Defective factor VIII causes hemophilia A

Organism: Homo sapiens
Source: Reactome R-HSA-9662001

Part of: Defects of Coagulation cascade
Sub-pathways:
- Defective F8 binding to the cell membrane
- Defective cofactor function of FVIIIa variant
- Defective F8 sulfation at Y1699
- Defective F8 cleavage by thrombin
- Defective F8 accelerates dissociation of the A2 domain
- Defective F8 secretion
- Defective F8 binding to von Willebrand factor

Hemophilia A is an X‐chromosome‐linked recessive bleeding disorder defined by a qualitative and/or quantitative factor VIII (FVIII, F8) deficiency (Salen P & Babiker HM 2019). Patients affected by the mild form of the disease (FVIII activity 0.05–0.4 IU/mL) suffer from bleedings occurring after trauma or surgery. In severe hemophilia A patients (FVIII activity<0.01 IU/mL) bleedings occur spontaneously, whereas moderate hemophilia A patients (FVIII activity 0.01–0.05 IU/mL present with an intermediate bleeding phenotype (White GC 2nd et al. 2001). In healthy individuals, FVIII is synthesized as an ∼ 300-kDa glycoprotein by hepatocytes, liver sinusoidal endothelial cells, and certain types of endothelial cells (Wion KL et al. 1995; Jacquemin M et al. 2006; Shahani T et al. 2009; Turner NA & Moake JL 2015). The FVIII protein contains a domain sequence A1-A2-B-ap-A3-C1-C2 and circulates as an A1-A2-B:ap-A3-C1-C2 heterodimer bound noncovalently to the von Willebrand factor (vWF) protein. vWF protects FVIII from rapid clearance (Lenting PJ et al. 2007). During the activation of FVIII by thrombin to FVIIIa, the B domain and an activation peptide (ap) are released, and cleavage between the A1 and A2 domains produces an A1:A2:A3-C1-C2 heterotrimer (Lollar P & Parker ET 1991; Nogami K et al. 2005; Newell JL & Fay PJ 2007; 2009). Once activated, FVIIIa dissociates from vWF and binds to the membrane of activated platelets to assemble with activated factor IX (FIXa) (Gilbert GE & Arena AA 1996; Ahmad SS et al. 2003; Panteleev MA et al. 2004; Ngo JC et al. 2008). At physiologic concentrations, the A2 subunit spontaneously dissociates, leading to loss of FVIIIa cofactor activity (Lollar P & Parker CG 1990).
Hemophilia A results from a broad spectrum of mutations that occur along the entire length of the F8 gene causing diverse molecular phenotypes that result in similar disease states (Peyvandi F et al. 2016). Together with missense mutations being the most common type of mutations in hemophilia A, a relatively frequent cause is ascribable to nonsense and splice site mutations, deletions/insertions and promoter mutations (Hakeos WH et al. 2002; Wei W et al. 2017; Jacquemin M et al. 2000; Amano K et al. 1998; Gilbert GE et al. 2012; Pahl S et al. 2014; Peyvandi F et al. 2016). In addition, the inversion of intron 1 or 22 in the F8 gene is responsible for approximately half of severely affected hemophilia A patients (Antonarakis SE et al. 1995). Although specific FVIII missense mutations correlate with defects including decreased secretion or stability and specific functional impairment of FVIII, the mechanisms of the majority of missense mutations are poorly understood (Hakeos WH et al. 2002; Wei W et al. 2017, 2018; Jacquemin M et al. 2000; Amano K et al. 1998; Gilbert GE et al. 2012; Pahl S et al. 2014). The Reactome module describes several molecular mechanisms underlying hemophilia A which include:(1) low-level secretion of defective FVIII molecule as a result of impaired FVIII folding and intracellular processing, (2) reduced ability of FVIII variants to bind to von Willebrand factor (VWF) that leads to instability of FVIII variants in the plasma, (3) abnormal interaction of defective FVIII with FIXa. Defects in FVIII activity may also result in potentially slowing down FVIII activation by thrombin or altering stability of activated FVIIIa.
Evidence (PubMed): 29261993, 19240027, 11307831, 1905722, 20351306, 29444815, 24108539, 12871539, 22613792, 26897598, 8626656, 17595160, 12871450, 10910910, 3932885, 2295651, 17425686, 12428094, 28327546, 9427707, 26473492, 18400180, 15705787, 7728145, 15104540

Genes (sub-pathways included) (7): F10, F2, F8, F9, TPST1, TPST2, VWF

__________

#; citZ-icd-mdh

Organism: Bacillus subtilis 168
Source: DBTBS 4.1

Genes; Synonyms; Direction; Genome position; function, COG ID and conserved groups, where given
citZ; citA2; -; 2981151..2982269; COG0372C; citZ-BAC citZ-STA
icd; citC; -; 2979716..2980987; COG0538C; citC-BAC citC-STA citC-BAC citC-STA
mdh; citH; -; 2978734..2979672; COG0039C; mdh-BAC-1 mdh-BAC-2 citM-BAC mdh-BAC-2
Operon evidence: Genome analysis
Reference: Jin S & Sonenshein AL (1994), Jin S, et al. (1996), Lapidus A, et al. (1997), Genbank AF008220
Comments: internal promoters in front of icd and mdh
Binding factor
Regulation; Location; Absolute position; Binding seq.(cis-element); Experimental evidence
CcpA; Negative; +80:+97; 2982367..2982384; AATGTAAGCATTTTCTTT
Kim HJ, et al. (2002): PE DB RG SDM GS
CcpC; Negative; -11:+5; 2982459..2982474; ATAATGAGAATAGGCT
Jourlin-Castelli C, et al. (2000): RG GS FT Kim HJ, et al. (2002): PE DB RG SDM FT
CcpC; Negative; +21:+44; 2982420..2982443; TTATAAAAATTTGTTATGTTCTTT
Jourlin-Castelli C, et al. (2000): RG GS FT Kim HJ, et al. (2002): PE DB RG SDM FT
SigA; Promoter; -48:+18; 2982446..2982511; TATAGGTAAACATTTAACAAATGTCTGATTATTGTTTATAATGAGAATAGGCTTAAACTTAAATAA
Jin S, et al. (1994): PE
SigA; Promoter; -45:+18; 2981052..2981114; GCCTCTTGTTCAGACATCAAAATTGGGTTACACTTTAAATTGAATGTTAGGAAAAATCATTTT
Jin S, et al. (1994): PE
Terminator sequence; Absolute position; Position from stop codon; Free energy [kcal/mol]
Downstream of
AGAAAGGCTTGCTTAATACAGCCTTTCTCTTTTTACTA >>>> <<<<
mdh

__________

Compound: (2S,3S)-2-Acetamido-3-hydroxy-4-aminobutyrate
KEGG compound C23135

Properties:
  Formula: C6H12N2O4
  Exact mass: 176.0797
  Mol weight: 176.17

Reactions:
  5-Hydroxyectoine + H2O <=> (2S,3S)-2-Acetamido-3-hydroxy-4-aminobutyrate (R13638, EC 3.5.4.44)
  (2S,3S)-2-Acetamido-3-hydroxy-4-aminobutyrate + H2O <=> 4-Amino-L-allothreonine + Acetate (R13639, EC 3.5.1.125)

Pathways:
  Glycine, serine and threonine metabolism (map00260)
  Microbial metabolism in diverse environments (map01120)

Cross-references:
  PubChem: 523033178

__________

Please reproduce exactly the lines in the listing above from the one containing "- Defective F8 cleavage by thrombin" through the one containing "- Defective F8 binding to von", both included, and nothing more.

- Defective F8 cleavage by thrombin
- Defective F8 accelerates dissociation of the A2 domain
- Defective F8 secretion
- Defective F8 binding to von Willebrand factor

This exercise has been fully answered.